4. Qualifying properties: disclosure should apply to all rental properties, regardless of building size or type.

The disclosure requirement should apply to all rental properties.

While some residential property requirements, such as the federal Fair Housing Act, exclude smaller unit buildings, flood risk disclosure should be required for all rental properties regardless of the number of units.

An example of a comprehensive requirement that equally protects tenants across building types can be found in the federal lead-based paint disclosure rule (Section 1018 of Title X), which requires the disclosure of known information on lead-based paint and lead-based paint hazards before the sale or lease of most housing built before 1978. Most private housing (regardless of number of units), public housing, federally-owned housing, and housing receiving federal assistance are affected by this rule.

A disclosure requirement that includes a broader range of residential property types would more adequately cover single-family rentals and manufactured rentals (e.g., mobile homes and trailers), which are the most likely to be exposed to natural hazards. 6.6 million single-family rentals and 2.6 million units in two-to-four-unit multifamily buildings are at risk—comprising a larger share than large multifamily buildings with twenty or more units.
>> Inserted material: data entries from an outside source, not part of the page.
SRR9220337.asm1 (Gibbons-Lab/2021_microbiome_course_data): Vitamin B12 and protoheme metabolism
Organism: an organism or community that the file does not name
3 reactions and 2 genes.
The model file names no subsystems; reactions are grouped by the subsystem or pathway that their identifiers have in BiGG, VMH, KEGG or MetaCyc.

1. GDOCBIK
   Adenosyl cobinamide + GTP <=> Adenosyl cobinamide phosphate + GDP + H+  (cytosol)
   Genes: k141_653_3

2. SAMU3
   S-Adenosyl-L-methionine + 7 H+ + Uroporphyrinogen III => S-Adenosyl-L-homocysteine + Precorrin-1  (cytosol)
   Genes: k141_103_31

3. ALMPC
   S-Adenosyl-L-methionine + Precorrin-1 => S-Adenosyl-L-homocysteine + Dihydrosirohydrochlorin + 8 H+  (cytosol)
   Genes: k141_103_31
## Ubiquinone biosynthesis, O2-independent, prokaryotes, chorismate (+ polyprenyl-PP) => ubiquinol (module M00989, partly present)
Step 1: Chorismate <=> 4-Hydroxybenzoate. Reaction R01302. No gene of this genome is placed on this step.
Step 2: 4-Hydroxybenzoate + all-trans-Polyprenyl diphosphate => 4-Hydroxy-3-polyprenylbenzoate. all-trans-Polyprenyl diphosphate + 4-Hydroxybenzoate <=> 4-Hydroxy-3-polyprenylbenzoate + Diphosphate (R05000, EC 2.5.1.39). Catalysed by 4-hydroxybenzoate polyprenyltransferase: Rsph17025_0217.
Step 3: 4-Hydroxy-3-polyprenylbenzoate => 2-Polyprenylphenol. 2-Polyprenylphenol + CO2 <=> 4-Hydroxy-3-polyprenylbenzoate (R04985, EC 4.1.1.98). Catalysed by 4-hydroxy-3-polyprenylbenzoate decarboxylase: Rsph17025_2388; flavin prenyltransferase: Rsph17025_2389.
Step 4: 2-Polyprenylphenol => 2-Polyprenyl-6-hydroxyphenol. 2-Polyprenylphenol + Prephenate + Acceptor <=> 2-Polyprenyl-6-hydroxyphenol + Phenylpyruvate + CO2 + Reduced acceptor (R13439, EC 1.97.1.15). Catalysed by 2-(all-trans-polyprenyl)phenol 6-hydroxylase (prephenate) UbiU: Rsph17025_2386; 2-(all-trans-polyprenyl)phenol 6-hydroxylase (prephenate) UbiV: Rsph17025_2385.
Step 5: 2-Polyprenyl-6-hydroxyphenol => 2-Polyprenyl-6-methoxyphenol. 2-Polyprenyl-6-hydroxyphenol + S-Adenosyl-L-methionine <=> 2-Polyprenyl-6-methoxyphenol + S-Adenosyl-L-homocysteine (R08769, EC 2.1.1.222). Catalysed by 2-polyprenyl-6-hydroxyphenyl methylase / 3-demethylubiquinone-9 3-methyltransferase: Rsph17025_2768.
Step 6: 2-Polyprenyl-6-methoxyphenol => 2-Methoxy-6-all-trans-polyprenyl-1,4-benzoquinol. 2-Polyprenyl-6-methoxyphenol + Prephenate + Acceptor <=> 2-Methoxy-6-all-trans-polyprenyl-1,4-benzoquinol + Phenylpyruvate + CO2 + Reduced acceptor (R13440, EC 1.97.1.15). Catalysed by 2-(all-trans-polyprenyl)phenol 6-hydroxylase (prephenate) UbiU: Rsph17025_2386; 2-(all-trans-polyprenyl)phenol 6-hydroxylase (prephenate) UbiV: Rsph17025_2385.
Step 7: 2-Methoxy-6-all-trans-polyprenyl-1,4-benzoquinol => 5-Methoxy-2-methyl-3-(all-trans-polyprenyl)benzene-1,4-diol. S-Adenosyl-L-methionine + 2-Methoxy-6-all-trans-polyprenyl-1,4-benzoquinol <=> S-Adenosyl-L-homocysteine + 5-Methoxy-2-methyl-3-(all-trans-polyprenyl)benzene-1,4-diol (R09737, EC 2.1.1.201). Catalysed by demethylmenaquinone methyltransferase / 2-methoxy-6-polyprenyl-1,4-benzoquinol methylase: Rsph17025_2593.
Step 8: 5-Methoxy-2-methyl-3-(all-trans-polyprenyl)benzene-1,4-diol => 3-Demethylubiquinol. 5-Methoxy-2-methyl-3-(all-trans-polyprenyl)benzene-1,4-diol + Prephenate + Acceptor <=> 3-Demethylubiquinol + Phenylpyruvate + CO2 + Reduced acceptor (R13441, EC 1.97.1.15). Catalysed by 2-(all-trans-polyprenyl)phenol 6-hydroxylase (prephenate) UbiU: Rsph17025_2386; 2-(all-trans-polyprenyl)phenol 6-hydroxylase (prephenate) UbiV: Rsph17025_2385.
Step 9: 3-Demethylubiquinol => Ubiquinol. S-Adenosyl-L-methionine + 3-Demethylubiquinol <=> S-Adenosyl-L-homocysteine + Ubiquinol (R12657, EC 2.1.1.64). Catalysed by 2-polyprenyl-6-hydroxyphenyl methylase / 3-demethylubiquinone-9 3-methyltransferase: Rsph17025_2768.

## De novo pyrimidine biosynthesis, glutamine (+ PRPP) => UMP (module M00051, partly present)
Step 1: L-Glutamine => Carbamoyl phosphate. 2 ATP + L-Glutamine + HCO3- + H2O <=> 2 ADP + Orthophosphate + L-Glutamate + Carbamoyl phosphate (R00575, EC 6.3.5.5). Catalysed by carbamoyl-phosphate synthase large subunit: Rsph17025_0361; carbamoyl-phosphate synthase small subunit: Rsph17025_0661.
Step 2: Carbamoyl phosphate => N-Carbamoyl-L-aspartate. Carbamoyl phosphate + L-Aspartate <=> Orthophosphate + N-Carbamoyl-L-aspartate (R01397, EC 2.1.3.2). Catalysed by aspartate carbamoyltransferase catalytic subunit: Rsph17025_0223.
Step 3: N-Carbamoyl-L-aspartate => (S)-Dihydroorotate. (S)-Dihydroorotate + H2O <=> N-Carbamoyl-L-aspartate (R01993, EC 3.5.2.3). Catalysed by dihydroorotase: Rsph17025_0222, Rsph17025_0325.
Step 4: (S)-Dihydroorotate => Orotate. (S)-Dihydroorotate + Quinone <=> Orotate + Hydroquinone (R01868, EC 1.3.5.2). Catalysed by dihydroorotate dehydrogenase: Rsph17025_3012.
Step 5: Orotate + 5-Phospho-alpha-D-ribose 1-diphosphate => Orotidine 5'-phosphate. Orotidine 5'-phosphate + Diphosphate <=> Orotate + 5-Phospho-alpha-D-ribose 1-diphosphate (R01870, EC 2.4.2.10). Catalysed by orotate phosphoribosyltransferase: Rsph17025_0324.
Step 6: Orotidine 5'-phosphate => UMP. Orotidine 5'-phosphate <=> UMP + CO2 (R00965, EC 4.1.1.23). Catalysed by orotidine-5'-phosphate decarboxylase: Rsph17025_2812.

Single-family homes represent the largest share of units located in high-risk areas, and manufactured housing units are the most likely of any structure type to be at risk, due to both location in higher risk areas and the increased likelihood of structural inadequacies.

Of the current state laws that require flood disclosure to renters, New Jersey exempts one and two-unit residential buildings or owner-occupied three-family dwellings from disclosure, shielding landlords of these properties from requirements that may be deemed onerous or create burdens for smaller “mom-and-pop” landlords that may suffer greater challenges meeting the requirements. This exemption, however, leaves many renters in vulnerable properties without flood risk information. The flood risk disclosure laws in the remainder of the states apply to all rental units.

5. Remedies for tenants and penalties for landlords: Tenants should have access to enforceable civil actions against landlords that violate the flood risk disclosure law. But civil litigation, while a valid remedial action, may not wholly address the hurdles renters face in taking landlords to court for lease violations. Tenants should have access to a more immediate remedy.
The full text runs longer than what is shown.